That was a memory from home. They both split their sides laughing, and Rosalie held on to the table so as not to fall over. One day, before their first communion, Zéphyrin had stolen three turnips from old Rouvet. They were hard, oh, hard enough to break your teeth. But all the same Rosalie had eaten her share behind the school. Then, each time they had eaten together, Zéphyrin always said:
‘That tastes better than old Rouvet’s turnips!’
And every time he said it, Rosalie burst out laughing, so much that the strings on her petticoat snapped. You could hear the string going.
‘Hey, have you broken it?’ asked the little soldier in triumph.
His hands reached out to find the answer. But all he got was a slap.

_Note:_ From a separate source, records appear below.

# AALP_AA7G001800 targets

Organism: Arabis alpina
Source: PlantRegMap
Method: promoter scan with the factor's binding motif, no further support

Genes with the motif in their promoter (650):
AALP_AA1G000600, AALP_AA1G007600, AALP_AA1G011500, AALP_AA1G019500, AALP_AA1G021800, AALP_AA1G022600, AALP_AA1G028200, AALP_AA1G033900, AALP_AA1G034100, AALP_AA1G037400, AALP_AA1G037700, AALP_AA1G038400, AALP_AA1G038500, AALP_AA1G040300, AALP_AA1G042400, AALP_AA1G048500, AALP_AA1G048600, AALP_AA1G056500, AALP_AA1G065200, AALP_AA1G069700, AALP_AA1G071600, AALP_AA1G081500, AALP_AA1G086000, AALP_AA1G092900, AALP_AA1G101400,
AALP_AA1G105200, AALP_AA1G106200, AALP_AA1G127900, AALP_AA1G130800, AALP_AA1G135800, AALP_AA1G155400, AALP_AA1G165500, AALP_AA1G166000, AALP_AA1G173500, AALP_AA1G188500, AALP_AA1G189300, AALP_AA1G193400, AALP_AA1G196200, AALP_AA1G210300, AALP_AA1G215100, AALP_AA1G220100, AALP_AA1G225800, AALP_AA1G227000, AALP_AA1G228500, AALP_AA1G234100, AALP_AA1G237800, AALP_AA1G237900, AALP_AA1G241500, AALP_AA1G252000, AALP_AA1G256600,
AALP_AA1G261500, AALP_AA1G262700, AALP_AA1G271100, AALP_AA1G275700, AALP_AA1G279000, AALP_AA1G281100, AALP_AA1G284300, AALP_AA1G284400, AALP_AA1G288500, AALP_AA1G292100, AALP_AA1G293600, AALP_AA1G293700, AALP_AA1G306900, AALP_AA1G307500, AALP_AA1G307900, AALP_AA1G313700, AALP_AA1G313800, AALP_AA1G315600, AALP_AA1G315700, AALP_AA1G320000, AALP_AA1G324500, AALP_AA1G326200, AALP_AA1G328100, AALP_AA1G333800, AALP_AA1G334000,
AALP_AA1G335900, AALP_AA1G342000, AALP_AA1G342100, AALP_AA2G008300, AALP_AA2G014700, AALP_AA2G016800, AALP_AA2G018500, AALP_AA2G018800, AALP_AA2G019800, AALP_AA2G020300, AALP_AA2G021100, AALP_AA2G025400, AALP_AA2G034300, AALP_AA2G035800, AALP_AA2G041900, AALP_AA2G043000, AALP_AA2G043500, AALP_AA2G045900, AALP_AA2G047200, AALP_AA2G047600, AALP_AA2G048600, AALP_AA2G048700, AALP_AA2G049700, AALP_AA2G050500, AALP_AA2G052000,
AALP_AA2G053900, AALP_AA2G057900, AALP_AA2G062400, AALP_AA2G062600, AALP_AA2G063900, AALP_AA2G070200, AALP_AA2G070500, AALP_AA2G074300, AALP_AA2G080400, AALP_AA2G080900, AALP_AA2G082200, AALP_AA2G082500, AALP_AA2G087900, AALP_AA2G088000, AALP_AA2G088500, AALP_AA2G098500, AALP_AA2G133200, AALP_AA2G137200, AALP_AA2G139700, AALP_AA2G142400, AALP_AA2G144600, AALP_AA2G150400, AALP_AA2G157000, AALP_AA2G159300, AALP_AA2G161500,
AALP_AA2G166000, AALP_AA2G166300, AALP_AA2G175600, AALP_AA2G180600, AALP_AA2G182100, AALP_AA2G183300, AALP_AA2G185400, AALP_AA2G189100, AALP_AA2G201000, AALP_AA2G201400, AALP_AA2G204000, AALP_AA2G212400, AALP_AA2G212600, AALP_AA2G221000, AALP_AA2G226600, AALP_AA2G229900, AALP_AA2G234100, AALP_AA2G253100, AALP_AA2G261700, AALP_AA2G262400, AALP_AA3G007300, AALP_AA3G007400, AALP_AA3G024700, AALP_AA3G037500, AALP_AA3G038500,
AALP_AA3G044500, AALP_AA3G044700, AALP_AA3G058400, AALP_AA3G061900, AALP_AA3G071100, AALP_AA3G078700, AALP_AA3G078800, AALP_AA3G080400, AALP_AA3G082800, AALP_AA3G094800, AALP_AA3G096800, AALP_AA3G099300, AALP_AA3G099800, AALP_AA3G107500, AALP_AA3G111800, AALP_AA3G112200, AALP_AA3G112400, AALP_AA3G118600, AALP_AA3G121900, AALP_AA3G127900, AALP_AA3G149200, AALP_AA3G162200, AALP_AA3G164900, AALP_AA3G170300, AALP_AA3G172600,
AALP_AA3G178000, AALP_AA3G178100, AALP_AA3G178200, AALP_AA3G178600, AALP_AA3G179500, AALP_AA3G193000, AALP_AA3G197000, AALP_AA3G203200, AALP_AA3G205900, AALP_AA3G214800, AALP_AA3G215800, AALP_AA3G219900, AALP_AA3G221700, AALP_AA3G231900, AALP_AA3G255200, AALP_AA3G255300, AALP_AA3G255800, AALP_AA3G282200, AALP_AA3G290200, AALP_AA3G290300, AALP_AA3G296400, AALP_AA3G311000, AALP_AA3G320400, AALP_AA3G330400, AALP_AA3G336200,
AALP_AA3G337400, AALP_AA3G359100, AALP_AA3G361900, AALP_AA3G363300, AALP_AA3G363500, AALP_AA3G366100, AALP_AA3G372700, AALP_AA3G374000, AALP_AA3G374600, AALP_AA3G374700, AALP_AA4G004000, AALP_AA4G005500, AALP_AA4G016300, AALP_AA4G019300, AALP_AA4G021900, AALP_AA4G022400, AALP_AA4G024200, AALP_AA4G025500, AALP_AA4G027900, AALP_AA4G030900, AALP_AA4G032700, AALP_AA4G036400, AALP_AA4G036800, AALP_AA4G037500, AALP_AA4G038700,
AALP_AA4G039100, AALP_AA4G045800, AALP_AA4G046400, AALP_AA4G046700, AALP_AA4G053000, AALP_AA4G055300, AALP_AA4G060200, AALP_AA4G061300, AALP_AA4G062200, AALP_AA4G063300, AALP_AA4G070100, AALP_AA4G073500, AALP_AA4G078000, AALP_AA4G103800, AALP_AA4G108700, AALP_AA4G109300, AALP_AA4G112800, AALP_AA4G120000, AALP_AA4G127000, AALP_AA4G149600, AALP_AA4G151500, AALP_AA4G157900, AALP_AA4G159300, AALP_AA4G159400, AALP_AA4G173800,
AALP_AA4G176800, AALP_AA4G180400, AALP_AA4G180500, AALP_AA4G190300, AALP_AA4G193800, AALP_AA4G199700, AALP_AA4G210300, AALP_AA4G213100, AALP_AA4G227600, AALP_AA4G243300, AALP_AA4G251100, AALP_AA4G255900, AALP_AA4G257400, AALP_AA4G261000, AALP_AA4G261800, AALP_AA4G265100, AALP_AA5G006500, AALP_AA5G006600, AALP_AA5G008700, AALP_AA5G009800, AALP_AA5G017300, AALP_AA5G017600, AALP_AA5G019100, AALP_AA5G019200, AALP_AA5G021800,
AALP_AA5G026200, AALP_AA5G028400, AALP_AA5G034100, AALP_AA5G034900, AALP_AA5G038700, AALP_AA5G042300, AALP_AA5G048900, AALP_AA5G054300, AALP_AA5G063200, AALP_AA5G063500, AALP_AA5G065100, AALP_AA5G069200, AALP_AA5G078900, AALP_AA5G080200, AALP_AA5G085100, AALP_AA5G085300, AALP_AA5G085400, AALP_AA5G086800, AALP_AA5G096100, AALP_AA5G096300, AALP_AA5G098400, AALP_AA5G098900, AALP_AA5G101600, AALP_AA5G108700, AALP_AA5G119400,
AALP_AA5G120500, AALP_AA5G121400, AALP_AA5G126800, AALP_AA5G135400, AALP_AA5G145000, AALP_AA5G148200, AALP_AA5G151000, AALP_AA5G156700, AALP_AA5G170100, AALP_AA5G172500, AALP_AA5G173100, AALP_AA5G176500, AALP_AA5G176700, AALP_AA5G182900, AALP_AA5G184300, AALP_AA5G186000, AALP_AA5G202600, AALP_AA5G214800, AALP_AA5G226300, AALP_AA5G226400, AALP_AA5G233900, AALP_AA5G240800, AALP_AA5G241300, AALP_AA5G242200, AALP_AA5G248800,
AALP_AA5G248900, AALP_AA5G249700, AALP_AA5G254800, AALP_AA5G265300, AALP_AA5G266300, AALP_AA5G271800, AALP_AA5G281000, AALP_AA5G283500, AALP_AA5G284100, AALP_AA5G286100, AALP_AA5G288600, AALP_AA5G289800, AALP_AA5G291500, AALP_AA5G291600, AALP_AA6G000400, AALP_AA6G009400, AALP_AA6G014000, AALP_AA6G015600, AALP_AA6G017200, AALP_AA6G022700, AALP_AA6G024500, AALP_AA6G031300, AALP_AA6G031400, AALP_AA6G037400, AALP_AA6G037500,
AALP_AA6G044100, AALP_AA6G044200, AALP_AA6G044600, AALP_AA6G044700, AALP_AA6G045800, AALP_AA6G045900, AALP_AA6G051600, AALP_AA6G064000, AALP_AA6G064100, AALP_AA6G066100, AALP_AA6G066200, AALP_AA6G066300, AALP_AA6G069100, AALP_AA6G069300, AALP_AA6G071400, AALP_AA6G077100, AALP_AA6G078700, AALP_AA6G080300, AALP_AA6G081100, AALP_AA6G082600, AALP_AA6G082700, AALP_AA6G095000, AALP_AA6G095100, AALP_AA6G115800, AALP_AA6G116700,
AALP_AA6G129300, AALP_AA6G139000, AALP_AA6G141700, AALP_AA6G143500, AALP_AA6G145000, AALP_AA6G147200, AALP_AA6G156700, AALP_AA6G157000, AALP_AA6G157400, AALP_AA6G157500, AALP_AA6G160100, AALP_AA6G163500, AALP_AA6G166100, AALP_AA6G166700, AALP_AA6G170100, AALP_AA6G179100, AALP_AA6G183200, AALP_AA6G194900, AALP_AA6G200300, AALP_AA6G200700, AALP_AA6G202500, AALP_AA6G209400, AALP_AA6G212300, AALP_AA6G215400, AALP_AA6G216900,
AALP_AA6G222800, AALP_AA6G226100, AALP_AA6G236700, AALP_AA6G236900, AALP_AA6G243400, AALP_AA6G244800, AALP_AA6G263300, AALP_AA6G274700, AALP_AA6G297500, AALP_AA6G299000, AALP_AA6G300300, AALP_AA6G301300, AALP_AA6G321500, AALP_AA6G328600, AALP_AA6G331300, AALP_AA6G334800, AALP_AA6G345600, AALP_AA6G355800, AALP_AA6G357300, AALP_AA6G359700, AALP_AA6G360400, AALP_AA7G013600, AALP_AA7G019900, AALP_AA7G025200, AALP_AA7G027300,
AALP_AA7G033300, AALP_AA7G041600, AALP_AA7G043300, AALP_AA7G045800, AALP_AA7G047400, AALP_AA7G050900, AALP_AA7G055400, AALP_AA7G068100, AALP_AA7G069000, AALP_AA7G071500, AALP_AA7G073900, AALP_AA7G081400, AALP_AA7G082600, AALP_AA7G089400, AALP_AA7G092700, AALP_AA7G093700, AALP_AA7G103700, AALP_AA7G104800, AALP_AA7G107000, AALP_AA7G115600, AALP_AA7G119000, AALP_AA7G123100, AALP_AA7G124800, AALP_AA7G133700, AALP_AA7G137800,
AALP_AA7G143600, AALP_AA7G148800, AALP_AA7G149300, AALP_AA7G151600, AALP_AA7G153700, AALP_AA7G155300, AALP_AA7G160900, AALP_AA7G170100, AALP_AA7G171400, AALP_AA7G171500, AALP_AA7G177800, AALP_AA7G182600, AALP_AA7G190100, AALP_AA7G194800, AALP_AA7G203600, AALP_AA7G207900, AALP_AA7G213300, AALP_AA7G219300, AALP_AA7G219500, AALP_AA7G225200, AALP_AA7G226100, AALP_AA7G246100, AALP_AA7G250500, AALP_AA7G255300, AALP_AA7G256600,
AALP_AA7G262000, AALP_AA7G262600, AALP_AA7G262800, AALP_AA7G275300, AALP_AA7G275400, AALP_AA7G276900, AALP_AA8G005800, AALP_AA8G008400, AALP_AA8G020400, AALP_AA8G031800, AALP_AA8G035400, AALP_AA8G041100, AALP_AA8G042800, AALP_AA8G045000, AALP_AA8G058800, AALP_AA8G060200, AALP_AA8G071500, AALP_AA8G071700, AALP_AA8G081800, AALP_AA8G087700, AALP_AA8G092400, AALP_AA8G105400, AALP_AA8G107400, AALP_AA8G116200, AALP_AA8G120400,
AALP_AA8G120800, AALP_AA8G128300, AALP_AA8G130500, AALP_AA8G135000, AALP_AA8G136400, AALP_AA8G137400, AALP_AA8G138200, AALP_AA8G138900, AALP_AA8G146400, AALP_AA8G157800, AALP_AA8G158200, AALP_AA8G164700, AALP_AA8G165200, AALP_AA8G167600, AALP_AA8G173700, AALP_AA8G176500, AALP_AA8G176800, AALP_AA8G176900, AALP_AA8G187000, AALP_AA8G193000, AALP_AA8G212000, AALP_AA8G218400, AALP_AA8G220300, AALP_AA8G222500, AALP_AA8G226700,
AALP_AA8G229500, AALP_AA8G232800, AALP_AA8G240300, AALP_AA8G255600, AALP_AA8G258000, AALP_AA8G266900, AALP_AA8G278200, AALP_AA8G278300, AALP_AA8G287300, AALP_AA8G290700, AALP_AA8G300900, AALP_AA8G317800, AALP_AA8G324100, AALP_AA8G325500, AALP_AA8G325600, AALP_AA8G350000, AALP_AA8G351300, AALP_AA8G352400, AALP_AA8G356200, AALP_AA8G368800, AALP_AA8G396800, AALP_AA8G398400, AALP_AA8G399500, AALP_AA8G416700, AALP_AA8G418200,
AALP_AA8G427400, AALP_AA8G439100, AALP_AA8G440500, AALP_AA8G441700, AALP_AA8G446400, AALP_AA8G450700, AALP_AA8G456600, AALP_AA8G465100, AALP_AA8G465500, AALP_AA8G468800, AALP_AA8G481300, AALP_AA8G483500, AALP_AA8G487800, AALP_AA8G506400, AALP_AA8G511100, AALP_AA8G516900, AALP_AAs39239U000100, AALP_AAs39296U000100, AALP_AAs40209U000500, AALP_AAs40476U000100, AALP_AAs41333U000200, AALP_AAs42226U000100, AALP_AAs42226U000300, AALP_AAs42262U000400, AALP_AAs42339U000100,
AALP_AAs42393U000700, AALP_AAs43732U000100, AALP_AAs44396U000100, AALP_AAs44554U000100, AALP_AAs44858U000300, AALP_AAs44920U000300, AALP_AAs44920U000400, AALP_AAs46213U000700, AALP_AAs48252U000200, AALP_AAs48252U001200, AALP_AAs48877U000100, AALP_AAs48948U000100, AALP_AAs49017U000100, AALP_AAs49046U000100, AALP_AAs49647U000100, AALP_AAs50068U000100, AALP_AAs50850U000200, AALP_AAs51263U000300, AALP_AAs51340U000100, AALP_AAs51720U000400, AALP_AAs52811U000200, AALP_AAs52881U000200, AALP_AAs53509U000100, AALP_AAs53525U000100, AALP_AAs53620U000100,
AALP_AAs53917U000100, AALP_AAs54397U000100, AALP_AAs54397U000300, AALP_AAs54867U000100, AALP_AAs56513U000200, AALP_AAs56901U000500, AALP_AAs58013U000100, AALP_AAs58031U000100, AALP_AAs58518U000100, AALP_AAs58904U000500, AALP_AAs59258U000100, AALP_AAs59482U000400, AALP_AAs59482U000500, AALP_AAs59708U000100, AALP_AAs60120U000100, AALP_AAs60231U000100, AALP_AAs60231U000200, AALP_AAs60910U000300, AALP_AAs61418U000100, AALP_AAs61625U000100, AALP_AAs61696U000100, AALP_AAs61759U000100, AALP_AAs62312U000100, AALP_AAs63634U000100, AALP_AAs64068U000200,
AALP_AAs64727U000100, AALP_AAs65133U000100, AALP_AAs65137U000100, AALP_AAs65815U000100, AALP_AAs66006U000100, AALP_AAs66767U000100, AALP_AAs66918U000700, AALP_AAs67005U000100, AALP_AAs67094U000100, AALP_AAs67432U000100, AALP_AAs67754U000100, AALP_AAs69373U000300, AALP_AAs70396U000100, AALP_AAs70478U000100, AALP_AAs71109U000300, AALP_AAs71510U000100, AALP_AAs71535U000100, AALP_AAs71648U000100, AALP_AAs71657U000100, AALP_AAs71861U000200, AALP_AAs72209U000100, AALP_AAs73464U000100, AALP_AAs73869U000100, AALP_AAs74715U000100, MED20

‘Keep your hands off! I don’t s’pose you’ll be the one mending it... It’s stupid of you to snap the string. I have to sew another one on every week.’
Then as his hands were still all over her, she pinched up the skin between his fat fingers and twisted it. This affectionate gesture was exciting him even more, when she eyed him furiously, motioning in the direction of Madame who was watching. Without being too put out, and taking another mouthful, so big it swelled out his cheeks, he gave a knowing soldierly wink as though to say that women, and even ladies, didn’t dislike that sort of thing. Of course, it’s always nice to see when people love one another.
‘Have you still got five years in the army?’ asked Hélène, who had relaxed into the high wooden chair, forgetting herself in her present sense of well-being.
‘Yes, Madame, or perhaps only four if they don’t need me.’
Rosalie realized Madame had her marriage in mind. Pretending to be angry, she cried:
‘Oh, Madame, he can stay another ten years, for all I care, I shan’t be after depriving the government of him... He can’t keep his hands to himself. I think that lot are bad for him. Oh, you may laugh. With me that doesn’t wash. When Monsieur le Maire is here, that will be the time to have a joke.’
And as he chuckled louder, pretending to be a seducer in Madame’s presence, the cook really lost her temper.
‘Be off, is my advice to you! You know, Madame, he’s such an oaf. Once they’re in uniform they get like that. When they’re with their comrades they give themselves airs. If I was to put him out, you’d hear him snivelling in the passage... and see if I’d care, my lad! And whenever I like, you’d still be there trying to find out what sort of stockings I’m wearing, wouldn’t you?’
She eyed him closely. But when she saw him looking like that with an anxious expression creeping over his good-natured freckled face, she suddenly took pity on him. And without any noticeable transition, said:
‘Oh, I forgot to say, I had a letter from my aunt. The Guignards are looking to sell their house. Yes, it costs almost nothing. Perhaps later we could...’
‘I’ll be damned!’ said Zéphyrin, his face one big smile. ‘We’d have our own little place. We could have a couple of cows.’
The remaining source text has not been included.